Capital Chronicle raises the issue of how much unaccounted-for debt might be floating around Dubai's economy in the form of post-dated cheques - linking to this piece to give an idea of how widespread the practice is. Not surprisingly, considering its strong and persistent Arab heritage, the same could be asked of Spain. In fact, the pagaré (literally, 'I will pay') has its own legal status - different from that of the cheque or the bill of exchange - in this country.A nice example of the this is the debt that continues to be issued to the public by Nueva Rumasa, which we dealt with last March. In that post, we described them as 'unsecured bonds'*, but in strict legal terms they are pagarés. The desperate-for-yield investor (or true believer, as the case may be), on signing up for this plan is, formally, exchanging 50,000 euros (the minimum so as to keep the emission out of the supervisory reach of the CNMV) for a post-dated cheque, to be cashed one year later, in the amount of 54,000.
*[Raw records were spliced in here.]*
# Ubiquinone and other terpenoid-quinone biosynthesis - Chlorobaculum limnaeum
KEGG pathway clz00130
Organism: Chlorobaculum limnaeum (Prokaryotes > Bacteria > Chlorobiota > Chlorobaculum)
Class: Metabolism > Metabolism of cofactors and vitamins

Menaquinone biosynthesis, chorismate (+ polyprenyl-PP) => menaquinol (module M00116, complete in this genome):
1. Chorismate <=> Isochorismate (R01717, EC 5.4.4.2). Catalysed by menaquinone-specific isochorismate synthase: BIU88_09940.
2. Isochorismate => 2-Succinyl-5-enolpyruvyl-6-hydroxy-3-cyclohexene-1-carboxylate. Isochorismate + 2-Oxoglutarate <=> 2-Succinyl-5-enolpyruvyl-6-hydroxy-3-cyclohexene-1-carboxylate + CO2 (R08165, EC 2.2.1.9). Catalysed by 2-succinyl-5-enolpyruvyl-6-hydroxy-3-cyclohexene-1-carboxylate synthase: BIU88_09945.
3. 2-Succinyl-5-enolpyruvyl-6-hydroxy-3-cyclohexene-1-carboxylate => (1R,6R)-6-Hydroxy-2-succinylcyclohexa-2,4-diene-1-carboxylate. 2-Succinyl-5-enolpyruvyl-6-hydroxy-3-cyclohexene-1-carboxylate <=> (1R,6R)-6-Hydroxy-2-succinylcyclohexa-2,4-diene-1-carboxylate + Pyruvate (R08166, EC 4.2.99.20). Catalysed by 2-succinyl-6-hydroxy-2,4-cyclohexadiene-1-carboxylate synthase: BIU88_10000.
4. (1R,6R)-6-Hydroxy-2-succinylcyclohexa-2,4-diene-1-carboxylate => 2-Succinylbenzoate. 2-Succinylbenzoate + H2O <=> (1R,6R)-6-Hydroxy-2-succinylcyclohexa-2,4-diene-1-carboxylate (R04031, EC 4.2.1.113). Catalysed by o-succinylbenzoate synthase: BIU88_10025.
5. 2-Succinylbenzoate => 2-Succinylbenzoyl-CoA. ATP + 2-Succinylbenzoate + CoA <=> AMP + Diphosphate + 2-Succinylbenzoyl-CoA (R04030, EC 6.2.1.26). Catalysed by o-succinylbenzoate---CoA ligase: BIU88_10030.
6. 2-Succinylbenzoyl-CoA <=> 1,4-Dihydroxy-2-naphthoyl-CoA. 2-Succinylbenzoyl-CoA <=> 1,4-Dihydroxy-2-naphthoyl-CoA + H2O (R07263, EC 4.1.3.36). Catalysed by naphthoate synthase: BIU88_10020.
7. 1,4-Dihydroxy-2-naphthoyl-CoA => 1,4-Dihydroxy-2-naphthoate. 1,4-Dihydroxy-2-naphthoyl-CoA + H2O <=> 1,4-Dihydroxy-2-naphthoate + CoA (R07262, EC 3.1.2.28). Catalysed by 1,4-dihydroxy-2-naphthoyl-CoA hydrolase: BIU88_04220.
8. 1,4-Dihydroxy-2-naphthoate + all-trans-Polyprenyl diphosphate => Demethylmenaquinol. all-trans-Polyprenyl diphosphate + 1,4-Dihydroxy-2-naphthoate <=> Demethylmenaquinol + Diphosphate + CO2 (R10757, EC 2.5.1.74). Catalysed by 1,4-dihydroxy-2-naphthoate polyprenyltransferase: BIU88_02990.
9. Demethylmenaquinol => Menaquinol. Demethylmenaquinol + S-Adenosyl-L-methionine <=> Menaquinol + S-Adenosyl-L-homocysteine (R09736, EC 2.1.1.163). Catalysed by demethylmenaquinone methyltransferase / 2-methoxy-6-polyprenyl-1,4-benzoquinol methylase: BIU88_09085.

Further reactions:
- 2-Methoxy-6-all-trans-polyprenyl-1,4-benzoquinol => 5-Methoxy-2-methyl-3-(all-trans-polyprenyl)benzene-1,4-diol. S-Adenosyl-L-methionine + 2-Methoxy-6-all-trans-polyprenyl-1,4-benzoquinol <=> S-Adenosyl-L-homocysteine + 5-Methoxy-2-methyl-3-(all-trans-polyprenyl)benzene-1,4-diol (R09737, EC 2.1.1.201). Catalysed by demethylmenaquinone methyltransferase / 2-methoxy-6-polyprenyl-1,4-benzoquinol methylase: BIU88_09085.
- 2-Polyprenyl-6-methoxy-1,4-benzoquinone + S-Adenosyl-L-methionine <=> 2-Polyprenyl-3-methyl-6-methoxy-1,4-benzoquinone + S-Adenosyl-L-homocysteine (R08774). Catalysed by demethylmenaquinone methyltransferase / 2-methoxy-6-polyprenyl-1,4-benzoquinol methylase: BIU88_09085.

Modules complete in this genome:
- Menaquinone biosynthesis, chorismate (+ polyprenyl-PP) => menaquinol (M00116)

So common is the use of these instruments that you can order a book of them at your bank branch. What you receive is indistinguishable from a cheque except that it has, as it legally must, the word pagaré at the top of each leaf.
We have had a couple of encounters or near-misses with these items.
The first was in 2003 in which, following one and a half years of fruitless negotiations with a family of truly cantankerous and ill-willed first cousins over an inheritance (the seriousness with which they can take these battles here is evidenced by the legal title this writer has to two percent of an abandonned house in Tenerife), we finally got their attention by requesting arbitration by the courts. It woke them up and a deal was reached involving the purchase by myself and an aunt of the portion belonging to the contrary lot. The payment was: one certified cheque, the requisite pile of unrecorded cash and a pagaré dated four months later. Note that we were sternly warned by a disinterested and knowledgeable party to make sure the money was in the bank on the day it came due. Failing to do so would not have been a simple case of bouncing a cheque.
The second case (perhaps mentioned in regret as it would have relieved us of the current eternal wait for the rain to stop and olive picking to begin), which never came to fruition because we couldn't agree on a price, involved discussions to sell a property two years ago. The circumstances were that the buyer, whom we knew well, did not want to take on a mortgage - preferring instead to pay in annual instalments - and the writer did not wish to see the transaction make it to the property registry until 2012. The obvious solution was a well written contract, a first payment by cheque, the requisite envelope full of 500's, and five pagarés.
*Rumasa advertises these things on television and the national press. The latest issue, according to the publicity, is in fact secured - by the liquid contents of brandy and wine bodegas which they own. Their claimed value? Something over one billion euros.